Entscheidungsstichwort (Thema)
Sozialversicherungspflicht bzw -freiheit. Programmierer/IT-Berater. Projektarbeit. agile Arbeit im Scrum-Team. abhängige Beschäftigung. selbstständige Tätigkeit
Orientierungssatz
Zum sozialversicherungsrechtlichen Status eines Programmierers bzw IT-Beraters, der für ein IT-Unternehmen im Rahmen eines Projekts Individualsoftware nach der sogenannten Scrum-Methode entwickelte (hier: selbstständige Tätigkeit).
Tenor
Auf die Berufung des Klägers werden das Urteil des Sozialgerichts Karlsruhe vom 30.01.2020 und der Bescheid der Beklagten vom 21.06.2018 in der Gestalt des Widerspruchsbescheids vom 20.11.2018 aufgehoben und es wird festgestellt, dass der Kläger bei seiner Tätigkeit als Programmierer für die Beigeladene zu 1) ab dem 01.01.2018 selbstständig tätig war und nicht der Versicherungspflicht in der gesetzlichen Rentenversicherung sowie nach dem Recht der Arbeitsförderung unterlag.
Die Beklagte trägt die außergerichtlichen Kosten des Klägers in beiden Rechtszügen. Die Beigeladenen tragen ihre außergerichtlichen Kosten in beiden Rechtszügen selbst.
Tatbestand
Die Beteiligten streiten im Rahmen eines Statusfeststellungsverfahrens über die Versicherungspflicht des Klägers während seiner Tätigkeit als Programmierer bzw. IT-Berater für die Beigeladene zu 1) im Zeitraum 01.01.2018 bis 30.06.2018.
Der im Jahr 1986 geborene Kläger ist Softwareentwickler. Er war bereits seit September 2011 über eine Zwischenfirma bei der Beigeladenen zu 1) als Softwareentwickler tätig. Nach eigenen Angaben ist er als Selbstständiger für verschiedene Auftraggeber tätig.
Die Beigeladene zu 1) ist ein 1986 gegründetes IT-Unternehmen im Bereich Softwareentwicklung. Sie erstellt unter anderem Individualsoftware für die D AG.
Der Kläger verrichtete in der Zeit vom 01.01.2018 bis 30.06.2018 Tätigkeiten als Programmierer bzw. IT-Berater für die Beigeladene zu 1) im Rahmen eines Projekts für die Erstellung von Individualsoftware für die D AG. Der Tätigkeit lag ein am 05.01.2018 geschlossener Rahmenvertrag sowie ein am 09.01.2018 geschlossener Einzelvertrag zu Grunde.

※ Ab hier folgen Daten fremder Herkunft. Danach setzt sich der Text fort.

Base excision repair - Labrenzia sp. CP4
KEGG pathway lap03410
Organism: Labrenzia sp. CP4 (Prokaryotes > Bacteria > Alphaproteobacteria > Labrenzia)
Only part of this genome's gene assignments is listed here.
Class: Genetic Information Processing > Replication and repair

[Genes]
* ACP90_02735: exodeoxyribonuclease III [K01142; EC 3.1.11.2]
* ACP90_15205: exodeoxyribonuclease III [K01142; EC 3.1.11.2]
* ACP90_23330: 3-methyladenine DNA glycosylase [K01246; EC 3.2.2.20]
* ACP90_02080: DNA-3-methyladenine glycosidase [K01247; EC 3.2.2.21]
* ACP90_09345: NAD-dependent DNA ligase LigA [K01972; EC 6.5.1.2]
* ACP90_00425: DNA polymerase I [K02335; EC 2.7.7.7]
* ACP90_22735: adenine glycosylase [K03575; EC 3.2.2.31]
* ACP90_26285: 5-hydroxymethyluracil DNA glycosylase [K10563; EC 3.2.2.23, 4.2.99.18]
* ACP90_00750: endonuclease III [K10773; EC 3.2.2.-, 4.2.99.18]
* ACP90_18090: uracil-DNA glycosylase [K21929; EC 3.2.2.27]
* ACP90_22625: DNA polymerase [K21929; EC 3.2.2.27]
Folate Biosynthesis (SMP0428335)

Organism: Porphyromonas somerae DSM 23386
Category: Metabolite Pathway / Metabolic
Propagated by homology from SMP0000925

Summary:
The biosynthesis of folic acid begins as a product of purine nucleotides de novo biosynthesis pathway. Purine nucleotides are involved in a reaction with water through a GTP cyclohydrolase 1 protein complex, resulting in a hydrogen ion, formic acid and 7,8-dihydroneopterin 3-triphosphate. The latter compound is dephosphorylated through a dihydroneopterin triphosphate pyrophosphohydrolase resulting in the release of a pyrophosphate, hydrogen ion and 7,8-dihydroneopterin 3-phosphate. The latter product reacts with water spontaneously resulting in the release of a phosphate and a 7,8 -dihydroneopterin. 7,8 -dihydroneopterin reacts with a dihydroneopterin aldolase, releasing a glycoaldehyde and 6-hydroxymethyl-7,9-dihydropterin. Continuing, 6-hydroxymethyl-7,9-dihydropterin is phosphorylated with a ATP-driven 6-hydroxymethyl-7,8-dihydropterin pyrophosphokinase resulting in a (2-amino-4-hydroxy-7,8-dihydropteridin-6-yl)methyl diphosphate. Chorismate is metabolized by reacting with L-glutamine through a 4-amino-4-deoxychorismate synthase resulting in L-glutamic acid and 4-amino-4-deoxychorismate. The latter product is then catalyzed via an aminodeoxychorismate lyase resulting in pyruvic acid, hydrogen ion and p-aminobenzoic acid. (2-amino-4-hydroxy-7,8-dihydropteridin-6-yl)methyl diphosphate and p-aminobenzoic acid react with the help of a dihydropteroate synthase resulting in pyrophosphate and 7,8-dihydropteroic acid. This compound then reacts with L-glutamic acid through an ATP driven bifunctional folylpolyglutamate synthease / dihydrofolate synthease resulting in a 7,8-dihydrofolate monoglutamate. 7,8-dihydrofolate monoglutamate is then reduced via a NADPH mediated dihydrofolate reductase resulting in a tetrahydrofate which will continue and become a metabolite of the folate pathway
One subsystem of B_longum_subsp_infantis (cdanielmachado/carveme_paper), a genome-scale metabolic model of an organism or community that the file does not name: 3 reactions and 4 genes.
The model file names no subsystems; reactions are grouped by the subsystem or pathway that their identifiers have in BiGG, VMH, KEGG or MetaCyc.

- H2O + Diphosphate => H+ + 2 Phosphate in the cytosol. Inorganic diphosphatase (EC 3.6.1.1), encoded by BAJ67879_1 or BAJ69122_1 or BAJ69477_1.
- H2O + Inorganic triphosphate => H+ + Phosphate + Diphosphate in the cytosol. Inorganic triphosphatase (EC 3.6.1.25), encoded by BAJ69477_1.
- CO2 + H2O + Phosphoenolpyruvate => H+ + Oxaloacetate + Phosphate in the cytosol. Phosphoenolpyruvate carboxylase (EC 4.1.1.31), encoded by BAJ67651_1.

Subsystem: Anaplerotic Reactions
56. Octaprenyl pyrophosphate synthase (OCTDPS), EC 2.5.1.90
   Farnesyl diphosphate + 5 Isopentenyl diphosphate → All-trans-Octaprenyl diphosphate + 5 Diphosphate  (cytosol)
   Genes: k141_68_45

57. Undecaprenyl diphosphate synthase (UDCPDPS), EC 2.5.1.31
   Farnesyl diphosphate + 8 Isopentenyl diphosphate + H+ → 8 Diphosphate + Undecaprenyl diphosphate  (cytosol)
   Genes: k141_45_7 or (k141_45_7 and k141_68_45)

58. Isopentenyl-diphosphate D-isomerase (IPDDI), EC 5.3.3.2
   Isopentenyl diphosphate ⇌ Dimethylallyl diphosphate  (cytosol)
   Genes: k141_66_30

59. DTBTST
   2 S-Adenosyl-L-methionine + Dethiobiotin + Sulfur → Biotin + 2 5'-Deoxyadenosine + 2 L-Methionine  (cytosol)

60. 5'-deoxyadenosine nuclosidase (5DOAN)
   5'-Deoxyadenosine + H2O → 5'-deoxyribose + Adenine  (cytosol)
   Genes: k141_42_93

61. Erythrose 4-phosphate dehydrogenase (E4PD), EC 1.2.1.72
   D-Erythrose 4-phosphate + H2O + NAD+ ⇌ 4-Phospho-D-erythronate + 2 H+ + NADH  (cytosol)
   Genes: k141_23_110

62. Erythronate 4-phosphate (4per) dehydrogenase (PERD), EC 1.1.1.290
   4-Phospho-D-erythronate + NAD+ ⇌ H+ + NADH + 2-Oxo-3-hydroxy-4-phosphobutanoate  (cytosol)
   Genes: k141_24_134

63. GDP diphosphokinase (GDPDPK), EC 2.7.6.5
   ATP + GDP → AMP + H+ + Guanosine 3',5'-bis(diphosphate)  (cytosol)
   Genes: k141_24_32 or k141_24_76

64. Guanosine-3',5'-bis(diphosphate) 3'-diphosphatase (PPGPPDP), EC 3.1.7.2
   H2O + Guanosine 3',5'-bis(diphosphate) → GDP + Diphosphate  (cytosol)
   Genes: k141_24_32 or k141_24_76

65. Glutathione oxidoreductase (GTHOr), EC 1.8.1.7
   Oxidized glutathione + H+ + NADPH ⇌ 2 Reduced glutathione + NADP+  (cytosol)
   Genes: k141_18_80 or k141_62_62 or k141_68_64

66. Formaldehyde glutathione ligase (spontaneous) (FALGTHLs), EC 4.4.1.22
   Formaldehyde + Reduced glutathione ⇌ Hydroxymethylglutathione  (cytosol)
   Genes: spontaneous

67. Formaldehyde dehydrogenase (FALDH2), EC 1.1.1.284
   Hydroxymethylglutathione + NAD+ ⇌ S-Formylglutathione + H+ + NADH  (cytosol)
   Genes: k141_43_29

68. S-Formylglutathione hydralase (SFGTHi), EC 3.1.2.12
   S-Formylglutathione + H2O → Formate + Reduced glutathione + H+  (cytosol)
   Genes: k141_43_28

69. Glutathione hydralase (periplasmic) (GTHRDHpp), EC 3.4.19.13
   Reduced glutathione + H2O → Cys Gly + L-Glutamate  (periplasm)

70. GTP cyclohydrolase I (GTPCI), EC 3.5.4.16
   GTP + H2O → 2-Amino-4-hydroxy-6-(erythro-1,2,3-trihydroxypropyl)dihydropteridine triphosphate + Formate + H+  (cytosol)

71. Dihydroneopterin triphosphate pyrophosphatase (DNTPPA), EC 3.6.1.67
   2-Amino-4-hydroxy-6-(erythro-1,2,3-trihydroxypropyl)dihydropteridine triphosphate + H2O → Dihydroneopterin monophosphate + H+ + Diphosphate  (cytosol)
   Genes: k141_26_4 or k141_42_95 or k141_62_20 or k141_79_100 or k141_79_38

72. Dihydroneopterin monophosphate dephosphorylase (DNMPPA), EC 3.6.1.-
   Dihydroneopterin monophosphate + H2O → Dihydroneopterin + Phosphate  (cytosol)
   Genes: k141_62_20 or k141_79_100 or k141_79_38

73. Dihydroneopterin aldolase reversible (DHNPA2r), EC 4.1.2.25
   Dihydroneopterin ⇌ 6-hydroxymethyl dihydropterin + Glycolaldehyde  (cytosol)
   Genes: k141_68_3

74. 6-hydroxymethyl-dihydropterin pyrophosphokinase (HPPK2), EC 2.7.6.3
   6-hydroxymethyl dihydropterin + ATP → 6-hydroxymethyl-dihydropterin pyrophosphate + AMP + H+  (cytosol)

75. GTP cyclohydrolase II (25drapp) (GTPCII2), EC 3.5.4.25
   GTP + 3 H2O → 2,5-Diamino-6-(ribosylamino)-4-(3H)-pyrimidinone 5'-phosphate + Formate + 2 H+ + Diphosphate  (cytosol)
   Genes: k141_41_18

76. Diaminohydroxyphosphoribosylaminopryrimidine deaminase (25drapp) (DHPPDA2), EC 3.5.4.26
   2,5-Diamino-6-(ribosylamino)-4-(3H)-pyrimidinone 5'-phosphate + H2O + H+ → 5-Amino-6-(5'-phosphoribosylamino)uracil + Ammonium  (cytosol)
   Genes: k141_41_16

77. 5-amino-6-(5-phosphoribosylamino)uracil reductase (APRAUR), EC 1.1.1.193
   5-Amino-6-(5'-phosphoribosylamino)uracil + H+ + NADPH → 5-Amino-6-(5'-phosphoribitylamino)uracil + NADP+  (cytosol)
   Genes: k141_41_16

78. Pyrimidine phosphatase (PMDPHT), EC 3.1.3.-, 3.1.3.104
   5-Amino-6-(5'-phosphoribitylamino)uracil + H2O → 4-(1-D-Ribitylamino)-5-aminouracil + Phosphate  (cytosol)
   Genes: k141_18_63 or k141_26_125 or (k141_41_17 and k141_41_19)

79. GTP diphosphokinase (GTPDPK), EC 2.7.6.5
   ATP + GTP → AMP + Guanosine 3'-diphosphate 5'-triphosphate + H+  (cytosol)
   Genes: k141_24_32 or k141_24_76

80. Guanosine 3'-diphosphate 5'-triphosphate 3'-diphosphatase (GDPTPDP), EC 3.1.7.2
   Guanosine 3'-diphosphate 5'-triphosphate + H2O → GTP + Diphosphate  (cytosol)
   Genes: k141_24_32

81. Hydroxyethylthiazole kinase (HETZK), EC 2.7.1.50
   4-Methyl-5-(2-hydroxyethyl)-thiazole + ATP → 4-Methyl-5-(2-phosphoethyl)-thiazole + ADP + H+  (cytosol)
   Genes: k141_62_50 or k141_62_51

82. Thiamine-phosphate diphosphorylase (TMPPP), EC 2.5.1.3
   2-Methyl-4-amino-5-hydroxymethylpyrimidine diphosphate + 4-Methyl-5-(2-phosphoethyl)-thiazole + H+ → Diphosphate + Thiamin monophosphate  (cytosol)
   Genes: k141_62_50 or k141_62_52

83. Hydroxymethylpyrimidine kinase (ATP) (HMPK1), EC 2.7.1.49
   4-Amino-5-hydroxymethyl-2-methylpyrimidine + ATP → 4-Amino-2-methyl-5-phosphomethylpyrimidine + ADP + H+  (cytosol)
   Genes: k141_62_52 or k141_79_31 or k141_83_169

84. Phosphomethylpyrimidine kinase (PMPK), EC 2.7.4.7
   4-Amino-2-methyl-5-phosphomethylpyrimidine + ATP → 2-Methyl-4-amino-5-hydroxymethylpyrimidine diphosphate + ADP  (cytosol)
   Genes: k141_43_56 or k141_62_52 or k141_79_31 or k141_83_169

85. 2-Methyl-4-amino-5-hydroxymethylpyrimidine diphosphatase (2MAHMP)
   2-Methyl-4-amino-5-hydroxymethylpyrimidine diphosphate + H2O → 4-Amino-2-methyl-5-phosphomethylpyrimidine + H+ + Phosphate  (cytosol)
   Genes: k141_38_4 or k141_83_87

86. Isochorismate synthase (ICHORS), EC 5.4.4.2
   Chorismate ⇌ Isochorismate  (cytosol)
   Genes: k141_83_134 or k141_83_135

87. 1-hydroxy-2-methyl-2-(E)-butenyl 4-diphosphate reductase (ipdp) (IPDPS), EC 1.17.1.2
   1-hydroxy-2-methyl-2-(E)-butenyl 4-diphosphate + H+ + NADH → H2O + Isopentenyl diphosphate + NAD+  (cytosol)
   Genes: k141_79_97

88. Lipoyl-adenylate protein ligase (LIPAMPL)
   Lipoyl-AMP → AMP + Lipoate (protein bound)  (cytosol)
   Genes: k141_39_266

89. L threonine kinase (LTHRK), EC 2.7.1.177
   ATP + L-Threonine → ADP + H+ + L-Threonine O-3-phosphate  (cytosol)
   Genes: k141_34_83

90. NAD diphosphatase (NADDP), EC 3.6.1.22, 3.6.1.9
   H2O + NAD+ → AMP + 2 H+ + NMN  (cytosol)
   Genes: k141_45_81

91. Nicotinamide-nucleotide adenylyltransferase (NMNAT), EC 2.7.7.1, 2.7.7.18
   ATP + H+ + NMN → NAD+ + Diphosphate  (cytosol)
   Genes: k141_39_100

92. Nicotinamide-nucleotide amidase (NMNDA), EC 3.5.1.42
   H2O + NMN → Ammonium + Nicotinate D-ribonucleotide  (cytosol)
   Genes: k141_34_55

93. NAD kinase (NADK), EC 2.7.1.23
   ATP + NAD+ → ADP + H+ + NADP+  (cytosol)
   Genes: k141_24_77

94. NAD nucleosidase (NADN), EC 3.2.2.5, 3.2.2.6, 3.5.1.-
   H2O + NAD+ → ADPribose + H+ + Nicotinamide  (cytosol)

95. Nicotinamidase (NNAM), EC 3.5.1.19
   H2O + Nicotinamide → Nicotinate + Ammonium  (cytosol)
   Genes: k141_42_92 or k141_43_44 or k141_83_86

96. Nicotinic acid mononucleotide pyrophosphorylase (NAMNPP), EC 6.3.4.21
   ATP + H2O + Nicotinate + 5-Phospho-alpha-D-ribose 1-diphosphate → ADP + Nicotinate D-ribonucleotide + Phosphate + Diphosphate  (cytosol)
   Genes: k141_24_176

97. NAD synthase (nh3) (NADS1), EC 6.3.1.5, 6.3.5.1
   ATP + Deamino-NAD+ + Ammonium → AMP + H+ + NAD+ + Diphosphate  (cytosol)
   Genes: k141_24_177

98. PNCDC, EC 4.1.1.30
   H+ + N-Pantothenoylcysteine → CO2 + Pantetheine  (cytosol)
   Genes: k141_75_23

99. Ribosylnicotinamide kinase (RNMK), EC 2.7.1.22
   ATP + N Ribosylnicotinamide → ADP + H+ + NMN  (cytosol)
   Genes: k141_66_69

100. 3-methyl-2-oxobutanoate hydroxymethyltransferase (MOHMT), EC 2.1.2.11
   3-Methyl-2-oxobutanoate + H2O + 5,10-Methylenetetrahydrofolate → 2-Dehydropantoate + 5,6,7,8-Tetrahydrofolate  (cytosol)

101. 2-dehydropantoate 2-reductase (DPR), EC 1.1.1.169
   2-Dehydropantoate + H+ + NADPH → NADP+ + (R)-Pantoate  (cytosol)
   Genes: k141_54_50

102. Pyridoxine 5'-phosphate oxidase (PDX5POi), EC 1.4.3.5
   O2 + Pyridoxine 5'-phosphate → Hydrogen peroxide + Pyridoxal 5'-phosphate  (cytosol)

103. Pyridoxine 5-phosphate phosphatase (PDXPP), EC 3.1.3.74
   H2O + Pyridoxine 5'-phosphate → Phosphate + Pyridoxine  (cytosol)
   Genes: k141_39_16

104. Pyridoxine kinase (PYDXNK), EC 2.7.1.35
   ATP + Pyridoxine → ADP + H+ + Pyridoxine 5'-phosphate  (cytosol)
   Genes: k141_79_148 or k141_79_31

In dem Rahmenvertrag vom 05.01.2018 über eine freie Mitarbeit sind auszugsweise folgende Regelungen enthalten:
§ 1 Vertragsgegenstand
1. Der Auftragnehmer wird für den Auftraggeber im Projekt als freier Softwareentwickler tätig. Durch vom Auftraggeber erteilte Einzelaufträge werden die anfallenden Aufgaben vereinbart. Der Einsatz von Erfüllungsgehilfen bedarf der Zustimmung des Auftraggebers 2. Der Auftragnehmer überträgt dem Auftraggeber an seinen gemäß Nr. 1 erbrachten Arbeiten und Arbeitsergebnissen umfassenden, ausschließlichen sowie räumlich, inhaltlich und zeitlich unbegrenzten Nutzung-und Verwertungsrecht auch für unbekannte Nutzungsarten. Es verbleiben keine Nutzung-und Verwertungsrechte beim Auftragnehmer.
2. Der Auftraggeber sagt keine Mindestabnahme zu.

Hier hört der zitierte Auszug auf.